At the point in the nineteenth century when Britain completed its transformation from a largely agricultural to a predominantly industrial economy, another transformation was all-but complete as a consequence of the changes. Every industry eventually had its own accompanying metropolis, boasting recognisably Victorian town centres resplendent with civic buildings, statues and squares, adhering to a familiar formula that also stretched to housing, encompassing both suburb and slum. The speed with which industry facilitated the urbanisation of the landscape gave the impression such locations were prototypes for the mid-twentieth century ‘New Towns’, as though they had sprung-up overnight, going direct from an architect’s drawing board to land that had previously been little more than mere fields.
The truth was, however, that most British cities had grown organically, at first filling in the empty spaces dividing networks of ancient villages and then swallowing the villages whole, absorbing them into the bigger picture. Although the areas of some cities today retain their village roots solely in terms of the rivalries between different neighbourhoods – sometimes even varying in their interpretation of the locality’s accent – there are others that defiantly cling to a townie’s ideal of village life, complete with the conveniences genuine village living lacks and missing all the inconveniences that come with the country.

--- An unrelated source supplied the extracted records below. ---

CPC006 A549 24H-zm 336372-102.71
Homo sapiens, Enrichr library LINCS L1000 Chem Pert

Set type: genes differentially expressed after treatment with a drug or compound
Resource: https://clue.io/

Up-regulated or higher (37):
- CBLL1 (Cbl proto-oncogene like 1)
- C11orf71 (chromosome 11 open reading frame 71)
- PPIL2 (peptidylprolyl isomerase like 2)
- ELOC (elongin C)
- APOBR (apolipoprotein B receptor)
- AP2S1 (adaptor related protein complex 2 subunit sigma 1)
- TAF1A (TATA-box binding protein associated factor, RNA polymerase I subunit A)
- CALM1 (calmodulin 1)
- PRCP (prolylcarboxypeptidase)
- TNFRSF9 (TNF receptor superfamily member 9)
- NR0B1 (nuclear receptor subfamily 0 group B member 1)
- RAE1 (ribonucleic acid export 1)
- CYP51A1 (cytochrome P450 family 51 subfamily A member 1)
- GDI2 (GDP dissociation inhibitor 2)
- ADH5 (alcohol dehydrogenase 5 (class III), chi polypeptide)
- ZNF839 (zinc finger protein 839)
- STX1A (syntaxin 1A)
- CTBP2 (C-terminal binding protein 2)
- AHR (aryl hydrocarbon receptor)
- PPFIBP2 (PPFIB scaffold protein 2)
- THAP11 (THAP domain containing 11)
- TRIM13 (tripartite motif containing 13)
- RAD50 (RAD50 double strand break repair protein)
- GLRA2 (glycine receptor alpha 2)
- KAT8 (lysine acetyltransferase 8)
- CCDC144A (coiled-coil domain containing 144A)
- KLHL20 (kelch like family member 20)
- NR0B2 (nuclear receptor subfamily 0 group B member 2)
- HOMER2 (homer scaffold protein 2)
- CACTIN (cactin, spliceosome C complex subunit)
- BTF3P11 (basic transcription factor 3 pseudogene 11)
- SLC5A6 (solute carrier family 5 member 6)
- EPN2 (epsin 2)
- ASIC2 (acid sensing ion channel subunit 2)
- UBQLN2 (ubiquilin 2)
- NAV2 (neuron navigator 2)
- ATP6V0E1 (ATPase H+ transporting V0 subunit e1)

Down-regulated or lower (57):
- DNAJC1 (DnaJ heat shock protein family (Hsp40) member C1)
- WASF3 (WASP family member 3)
- ANKRD12 (ankyrin repeat domain 12)
- CACNA1I (calcium voltage-gated channel subunit alpha1 I)
- POP4 (POP4 ribonuclease P/MRP subunit)
- CLN3 (CLN3 lysosomal/endosomal transmembrane protein, battenin)
- CENPC (centromere protein C)
- AAK1 (AP2 associated kinase 1)
- BABAM2 (BRISC and BRCA1 A complex member 2)
- PPID (peptidylprolyl isomerase D)
- CNIH1 (cornichon family member 1)
- VPS28 (VPS28 subunit of ESCRT-I)
- ANKRD36BP2 (ankyrin repeat domain 36B pseudogene 2)
- P2RY13 (purinergic receptor P2Y13)
- CPS1-IT1 (CPS1 intronic transcript 1)
- MAPK13 (mitogen-activated protein kinase 13)
- NTRK2 (neurotrophic receptor tyrosine kinase 2)
- EGR4 (early growth response 4)
- FKBP1A (FKBP prolyl isomerase 1A)
- ANKRA2 (ankyrin repeat family A member 2)
- CADM4 (cell adhesion molecule 4)
- ITIH4 (inter-alpha-trypsin inhibitor heavy chain 4)
- ASB8 (ankyrin repeat and SOCS box containing 8)
- CALU (calumenin)
- GFI1B (growth factor independent 1B transcriptional repressor)
- CGA (glycoprotein hormones, alpha polypeptide)
- CEP135 (centrosomal protein 135)
- CD81 (CD81 molecule)
- CLEC16A (C-type lectin domain containing 16A)
- EML3 (EMAP like 3)
- APPBP2 (amyloid beta precursor protein binding protein 2)
- DIDO1 (death inducer-obliterator 1)
- CAPNS1 (calpain small subunit 1)
- ATRX (ATRX chromatin remodeler)
- GNA15 (G protein subunit alpha 15)
- POLD4 (DNA polymerase delta 4, accessory subunit)
- MAMLD1 (mastermind like domain containing 1)
- MOG (myelin oligodendrocyte glycoprotein)
- EP300 (EP300 lysine acetyltransferase)
- LAMA3 (laminin subunit alpha 3)
- OR10J1 (olfactory receptor family 10 subfamily J member 1)
- ARL4D (ARF like GTPase 4D)
- GNPDA1 (glucosamine-6-phosphate deaminase 1)
- PIK3R3 (phosphoinositide-3-kinase regulatory subunit 3)
- GRM1 (glutamate metabotropic receptor 1)
- COPS7B (COP9 signalosome subunit 7B)
- ATP8B4 (ATPase phospholipid transporting 8B4 (putative))
- HFE (homeostatic iron regulator)
- CALR (calreticulin)
- OXCT1 (3-oxoacid CoA-transferase 1)
- GRIN1 (glutamate ionotropic receptor NMDA type subunit 1)
- ESR1 (estrogen receptor 1)
- CD320 (CD320 molecule)
- ADCY9 (adenylate cyclase 9)
- DKC1 (dyskerin pseudouridine synthase 1)
- CR2 (complement C3d receptor 2)
- BTD (biotinidase)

A friend of mine once lived in such a ‘village’ on the outskirts of a certain town famed for its production of footwear. Her account of the so-called community seems like an accurate barometer of those who want the best of both worlds. The majority of homes were hidden from view behind high hedges and fences; everyone resident there travelled to and from their castles via the internal combustion engine, so anybody passing through on foot would be immediately suspected of being up to no good. Children playing on the street were notable by their absence on account of so many being dispatched to private schools, and the high price of housing meant anyone born and raised there couldn’t afford to retain their roots in the vicinity, anyway.
Communication between dwellers of these miniature citadels would be limited to sharing complaints about planning applications to build a genuine village necessity such as a shop, i.e. something that threatened to despoil the pseudo-rural facsimile; otherwise, nothing beyond a communal gripe could unite the disparate residents. Once the commute from the workplace was done for the day, inhabitants would retreat behind doors that caused a regular headache for the postman on account of lacking something as common as a number. This ‘commuter community’ was essentially a collection of isolated properties populated by people for whom the substance of the environment in which their home was situated would be restricted to its superficial surface.
All to a man were city expats that had fed into the urban notion of countryside, one that the actual countryside isn’t exactly conducive to. Natives often comment on how new arrivals to rural neighbourhoods tend to moan about sonic disruption from cockerels at the crack of dawn or church bells indulging in Sunday morning pealing; they whinge to farmers about the aroma of manure and view traditional country practices vital to the agricultural calendar as disruptive to the bucolic idyll derived from TV shows wherein smug, moneyed middle-class couples convert decrepit barns into homes possessing all the mod cons their past address possessed, basically transplanting their London life to prettier surroundings with no attempt to adapt to those surroundings at all.
When her house was on the market, it seemed at one stage that my friend’s home would be purchased by a pikey-ish Irish builder bearing more than a passing resemblance to the late lamented actor Brian Glover, a man not known for playing urbane sophisticates. I think the prospect of the upset such a gruff and ‘uncouth’ character – along with his brood of children and grandchildren – would cause her snooty neighbours appealed to her mischievous side, though the exchange unfortunately fell through due to the builder’s eagerness to do a cash-in-hand deal because he didn’t have a bank account.
Fear of the rougher element they imagined they’d left behind in the city bringing down the tone of their new neighbourhood is extended to the locals on occasion by these nouveau-riche villagers. One such local is stable-owner Linda Watson, whose exasperation with the attitude of those who have colonised her village in Cambridgeshire led to her publicly declaring they were ‘up their own arses’ following council rejection of her plans to build temporary accommodation for her stable workers thanks to village opposition. In response, she has tapped into their deepest fears by offering to sell her land to travellers, provoking a further storm of protest in the process.
The plot in question has an estimated value of £350,000 and Linda Watson says she’s already been flooded with calls since she made an announcement which sounds more of a cry for help. ‘I have had it up to here and I want to leave and move abroad,’ she says. ‘I can’t do this any longer. I would be a bastard to offer this land to a family that wants to use the land for stables because the neighbours make keeping horses here a nightmare.’ She does add a conciliatory note, however, by saying ‘I would welcome any villager to come and see me and talk to me and know that I’m not an ogre. I’m just at my wit’s end and I have had no support from the village.’
Relocating to the rural is a luxury of the wealthy, but the relocation is on their own terms; they often bring little to what’s already there, especially if it doesn’t square with their idea of what the rural represents. But in their attempt to remodel the rural in their own image, they’re ironically killing what made it such an alternative to the urban in the first place.